Сейчас эта сумка — одна из немногих вещей, которыми я дорожу больше всего на свете. Я достаю ее только в особых ситуациях, как драгоценное украшение, и после того как схожу с ней куда-нибудь, всегда укладываю обратно — сначала в хлопковый мешочек, а потом в оригинальную коробку, которую храню в глубине шкафа. Но сегодня коробки на месте не оказалось. Зато я нашла «Консенсус», который прятала там же.

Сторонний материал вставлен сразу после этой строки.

Nicotinate and nicotinamide metabolism in Moorella thermoacetica (strain ATCC 39073)
Subsystem of Path2Models BMID000000141240, a genome-scale metabolic model of Moorella thermoacetica (strain ATCC 39073). It holds 14 reactions and 12 genes.
The model assigns no subsystems; reactions are grouped by the KEGG pathway of their KEGG reaction. Arrows are two-way because the pipeline did not curate directions.

1. Nicotinate D-ribonucleotide:diphosphate phosphoribosyltransferase (MNXR55749_i), EC 2.4.2.11
   H(+) + nicotinate + 5-phosphoribosyl diphosphate <=> diphosphate(3-) + nicotinate beta-D-ribonucleotide  (intracellular)
   Genes: Moth_1836 or MetaCyc_GH0A_1905_MONOMER
   KEGG R01724

2. Nicotinate-nucleotide:pyrophosphate phosphoribosyltransferase (carboxylating) (MNXR55770_i), EC 2.4.2.19
   2 H(+) + 5-phosphoribosyl diphosphate + quinolinate(2-) <=> diphosphate(3-) + CO(2) + nicotinate beta-D-ribonucleotide  (intracellular)
   Genes: Moth_1779 or MetaCyc_GH0A_1841_MONOMER
   KEGG R03348

3. Nicotinate D-ribonucleotide phosphohydrolase (MNXR3870_i), EC 3.1.3.5
   nicotinate beta-D-ribonucleotide + H2O <=> beta-D-ribosylnicotinate + phosphate  (intracellular)
   Genes: Moth_1144
   KEGG R03346

4. ATP:nicotinamide-nucleotide adenylyltransferase (MNXR3836_i), EC 2.7.7.1, 2.7.7.18
   H(+) + nicotinate beta-D-ribonucleotide + ATP <=> diphosphate(3-) + deamido-NAD(2-)  (intracellular)
   Genes: Moth_0564 or MetaCyc_GH0A_596_MONOMER
   KEGG R03005

5. Deamido-NAD+:L-glutamine amido-ligase (AMP-forming) (MNXR33034_i), EC 6.3.1.5, 6.3.5.1
   H2O + ATP + deamido-NAD(2-) + L-glutamine zwitterion <=> H(+) + diphosphate(3-) + AMP + NAD(+) + L-glutamate  (intracellular)
   Genes: Moth_0553 or MetaCyc_GH0A_585_MONOMER
   KEGG R00257

6. ATP:nicotinamide-nucleotide adenylyltransferase (MNXR3827_i), EC 2.7.7.1, 2.7.7.18
   H(+) + ATP + beta-nicotinamide D-ribonucleotide <=> diphosphate(3-) + NAD(+)  (intracellular)
   Genes: Moth_0564
   KEGG R00137

7. ATP:NAD+ 2'-phosphotransferase (MNXR3759_i), EC 2.7.1.23
   H(+) + NADP(+) + ADP <=> ATP + NAD(+)  (intracellular)
   Genes: Moth_1509 or MetaCyc_GH0A_1567_MONOMER
   KEGG R00104

8. deamido-NAD+:ammonia ligase (AMP-forming) (MNXR3769_i), EC 6.3.1.5, 6.3.5.1
   H(+) + diphosphate(3-) + AMP + NAD(+) <=> NH4(+) + ATP + deamido-NAD(2-)  (intracellular)
   Genes: Moth_0553 or MetaCyc_GH0A_585_MONOMER
   KEGG R00189

9. NADPH:NAD+ oxidoreductase (MNXR3771_i), EC 1.6.1.1, 1.6.1.2
   NADPH + NAD(+) <=> NADH(2-) + NADP(+)  (intracellular)
   Genes: Moth_1509
   KEGG R00112

10. NADP+ 2'-phosphohydrolase (MNXR3767_i), EC 3.1.3.-
   H2O + NADP(+) <=> NAD(+) + phosphate  (intracellular)
   KEGG R00118

11. NAD+ phosphohydrolase (MNXR3745_i), EC 3.6.1.22, 3.6.1.9, 6.5.1.2
   H2O + NAD(+) <=> 2 H(+) + AMP + beta-nicotinamide D-ribonucleotide  (intracellular)
   KEGG R00103

12. Nicotinamide ribonucleotide phosphohydrolase (MNXR15016_i), EC 3.1.3.5
   H2O + beta-nicotinamide D-ribonucleotide <=> beta-nicotinamide D-riboside + phosphate  (intracellular)
   Genes: Moth_1144 or MetaCyc_GH0A_1188_MONOMER
   KEGG R02323

13. L-aspartate:oxygen oxidoreductase (MNXR55085_i), EC 1.4.3.16
   H(+) + hydrogen peroxide + Iminoaspartate <=> dioxygen + L-aspartate(1-)  (intracellular)
   KEGG R00481

14. glycerone phosphate:iminosuccinate alkyltransferase (cyclizing) (MNXR55871_i), EC 2.5.1.72
   Iminoaspartate + glycerone phosphate <=> 2 H2O + quinolinate(2-) + phosphate  (intracellular)
   KEGG R04292

Genes: Moth_1779, MetaCyc_GH0A_1841_MONOMER, Moth_1144, Moth_0564, MetaCyc_GH0A_596_MONOMER, Moth_0553, MetaCyc_GH0A_585_MONOMER, Moth_1836, MetaCyc_GH0A_1905_MONOMER, MetaCyc_GH0A_1188_MONOMER, Moth_1509, MetaCyc_GH0A_1567_MONOMER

Последний раз я доставала сумку шесть месяцев назад, когда мы с Лали ездили в Бостон. Лали все никак не могла оторвать взгляд от нее и даже спрашивала, могу ли я как-нибудь ее одолжить. Я сказала, что да, могу, даже несмотря на то что мне стало дурно, когда я представила Лали с сумкой моей мамы. Интересно, попросила бы она сумку, если бы знала, что та для меня значит? Я хорошо помню, как после поездки получше припрятала сумку, решив не доставать ее, пока не поеду в Нью-Йорк. Но затем Себастьян предложил поужинать в модном французском ресторане «Браунстоун» в Хартфорде, и мне показалось, что это как раз та особенная ситуация, для которой и нужна сумка. И сейчас она исчезла. Весь мой мир рухнул.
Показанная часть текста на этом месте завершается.